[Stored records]
Paper: PMC9520455
Gene lists read by software from the paper's tables and supplementary files (Rummagene). Names were converted to human gene symbols, whatever the organism studied; row order is not kept.

Column: Table1.DOCX-0-Genes
Caption: Click here for additional data file
Genes (67): BRAF, PANX1, HSPA4, TNFRSF21, AXL, RIPK3, RNF31, SPATA2, RIGI, MYC, MLKL, TLR3, MPG, STUB1, DNMT1, BACH2, HSP90AA1, TERT, SQSTM1, CFLAR, MAP3K7, BCL2, TNF, USP22, CD40, TNFRSF1A, CDKN2A, IDH2, SIRT2, TRIM11, ATRX, LEF1, CASP8, FADD, BCL2L11, HDAC9, BNIP3, GATA3, MAPK8, SIRT1, APP, IPMK, KLF9, IDH1, TARDBP, SIRT3, MYCN, FAS, FASLG, EGFR, ZBP1, SLC39A7, DIABLO, CYLD, OTULIN, FLT3, TNFSF10, TRAF2, ITPK1, TSC1, STAT3, TNFRSF1B, RIPK1, HAT1, ID1, ALK, PLK1
Paper: PMC9245194
Source: Rummagene, which extracts columns of genes from supplementary tables. Genes are given as human symbols even where the study used another organism, and not in the table's order.

Column: ERJ-01733-2021.Tables.xlsx-TableE11-Table_E11_Tryptophan_Metabolism_Transcripts
Genes (14): ACMSD, DDC, DIDO1, HAAO, IDO1, IDO2, KMO, KYNU, MAOA, MAOB, NR3C1, QPRT, TDO2, TPH1
Gene lists read by software from the paper's tables and supplementary files (Rummagene). Names were converted to human gene symbols, whatever the organism studied; row order is not kept.

Genes (24): THBD, PTPRC, CS, CCR2, NRF1, GAPDH, CD86, KLRB1, HADHA, IL3RA, CD14, CD38, NCAM1, SLC2A1, CD4, CD19, CD8A, B3GAT1, CEACAM8, OPA1, ENTPD1, ACADM, HK2, OGDH
Column: fimmu-15-1334882.nxml-Table_1-Target

Paper: PMC10902670
Genes (484): SMURF1 C1D SLTM SLC35B3 CHRNB1 TCEA1 SLC35D2 KLHDC3 TAF11 SARAF ZDHHC15 VEZT RHOBTB2 CA14 TRERF1 DSE TBXAS1 ADHFE1 THY1 FDPS AADAT AKAP8L AKIRIN2 CDC20 CHEK2 ATP11A CSRNP1 LCMT1 HIPK1 LRRC8A SET HMGXB4 CEP57L1 WDR13 RAF1 RBMXL1 PGD JHY SNRPN TRAP1 RPA1 PTCD1 H4C5 CCNG2 ZNG1A RASAL2 U2SURP ATP23 TMEM87B RSF1 IPO8 GGPS1 ZNF664 LASP1 HNRNPD POLR1D GORASP1 H1-1 PIKFYVE DIP2A SCAND3 EIF2B3 FST CARF MMADHC CAPS2 TMTC3 PEX16 SPATA1 MLLT6 ZFPL1 DCTN5 SLC7A8 CUTA PISD EXOC2 RPL22 CAV1 SGTB PSD TMCO1 DYNC2H1 STAT2 PKNOX2 CCNB1 CFAP184 PCDH17 TAOK3 ITIH5 MRPS23 ZIC5 AGPAT1 IGFBP2 PFKFB2 LMO4 SESN2 AGA SCARB2 SGTA VANGL2 CSTF1 FAM86B1 MAT2A DEAF1 ARHGEF5 RBM39 KCNIP2 ADSL GALNT4 DYNC2I1 HACE1 PLA2G15 CASP9 LGR5 RBSN MRPL20 NFATC3 RBCK1 SRRM4 STIM2 RPS6KB2 HFM1 LACTB LTA4H ARL15 SKIC3 ABCC5 PARP1 TBC1D14 ZNF585B KLF8 SNX27 H4C8 PEX13 PSME3 NEIL2 ZNF540 EMC1 MAP3K11 PSMG2 VAMP4 RNF44 AAMDC FLRT2 ALKBH8 ST7 HAAO BEND5 EEF1E1 RAD54L ANAPC15 POFUT3 ABHD16A HEXD GNAO1 DNAJC16 TSPYL1 DPF3 LTAP1 PRDM4 ISG20L2 IREB2 YOD1 GLI1 AP1M1 EFHC1 GSC MARK3 CPZ GAN MRPS15 URB2 PEX14 COG2 PPT2 MORC2 TCERG1 AVL9 RWDD1 TNS3 GABRA1 YTHDF1 PIAS2 CNOT9 SMO POU5F1 INO80 METTL15 CEP76 SAP18 ZNF566 TRHDE SOS1 DPH1 AFG2B FAH TTC21A FLII CNOT1 LSM5 HIC2 RRS1 POC1B AURKA VPS72 RABGAP1L ST3GAL6 WDR12 NTAQ1 COPS4 BPGM CEP290 FBXO7 TARBP2 DIPK1A NACC1 PTPN4 AP4B1 DUSP6 DFFA WDFY1 PCNX3 ZNHIT3 USP37 PTPRU PHF12 VPS13D CPAMD8 RXRB FBXL15 TTC23 AIDA PIP5K1A IKZF2 RAB13 LRRC28 FBXL19 DDX28 PSMC2 PSMA1 PPM1B IMP4 RANBP9 PPP1R10 KIF13A MAP3K12 RWDD2B MAP7 CLK4 TSHZ3 PHTF1 SESN1 LYSMD3 ABCE1 MRPL36 LY6G6F FZD3 BIN3 EPB41 TFDP2 KDM8 ZNF20 ZFHX4 AMOTL1 NLGN1 CALCR HMGN4 TMEM106B KRAS LRP5 BOK CPSF4 DCHS1 SHOX2 ZEB2 NANOG RP2 ADA2 DLG2 CBLL1 NADSYN1 EYA3 SHMT2 TUG1 QDPR TGFB2 RPS15A CASP3 NBEAL2 PREP SNTG2 MBTD1 CLP1 RPL7 METTL25 HIPK2 ESRRG DCLRE1B NDEL1 MXI1 KLC4 FBL SPAST CIAPIN1 CELF2 CUL7 ARID4B SETD1B SNRPB2 DNM2 TBX3 VPS28 PROSER1 TEX2 TAF12 TIGD3 CSNK1A1 KCTD15 LRP12 CS TRIM7 RPL23 SYNGAP1 MAP3K3 SDR39U1 DNAJC2 FAM177A1 SNRPA1 TUBB2A MRPL2 LRFN5 TMTC2 SLBP ALS2 H2AC8 RNF5 ANKS1A TARS3 ITGAV CCDC12 STARD4 PLK1 HEATR5A TMEM25 METTL25B SUDS3 MRPL39 ZSCAN31 FAN1 ID2 YARS1 MIEF2 CDC5L PAX6 FBXO16 RPS27 RIC1 DCP1B KBTBD6 RASGRF1 PHLPP1 FGD6 ZNF524 AMIGO2 POLR2C GBE1 ATAD2 LRFN3 DYNLRB1 PDCD5 DCTN4 H4C1 RAB3C MACROD2 ZNF207 LSM2 GPBP1 PECR RNF31 PRRT1 OTUD7B REV3L FMC1 TAF5L MAP3K7CL SYNE2 PSMD3 DCTN6 ELOVL7 CUL1 TGOLN2 DCBLD1 GLDC ARHGEF2 UCHL1 CCT8 KYAT1 PCYT1A RNF8 SYNDIG1 COQ9 SALL1 CEP70 ZNF593 ABT1 RAB33B FANCI TXLNG PCDH1 NLN DHCR7 RSRC1 GNG5 TMBIM4 FNBP1 ADAMTS6 SERPINB8 CCDC59 RIF1 ANAPC10 PDE4A HES7 PLCXD1 PDIA3 SPRYD4 PCDH7 FXR1 POMT1 H4C4 NANOGP8 PEX1 SCP2 PLXNA2 CA2 CSGALNACT2 ATF6B RUFY3 S100PBP SSH1 DUS2 RBM26 MTFR2 GLCE HLA-DOA MRPS18B BROX IRF3 MYL3 VSNL1 COX16 UBAP2L GLRX3 TRMT1 LARGE2 STAG2 WDR5 MYORG PDCD10 EMC9 ARRB1 SURF6 RDH10 MEIS2 NDUFA5 FSTL1 SEL1L2 RGMA HDGF MLST8 AIMP1 CLDN9 NFE2L2 ARSK FKBPL PRDX1 KIF18A RLF ZNF284 SMYD4 CBX8 MRTO4 COL21A1 TGFBR1 ZNF574
Column: 1756-8935-4-20-S1.XLS-Table_S1_Miz-1_direct_targets-Miz-1_direct_targets_with_AcH3K9_and_or_H3K4me3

> _ASSIGNMENT_
Using the records above, set down exactly the lines from the one with "Column: fimmu-15-1334882.nxml-Table_1-Target" through the one with "Paper: PMC10902670", inclusive, and nothing more.

> _ANSWER TO THE PROBLEM_
Column: fimmu-15-1334882.nxml-Table_1-Target

Paper: PMC10902670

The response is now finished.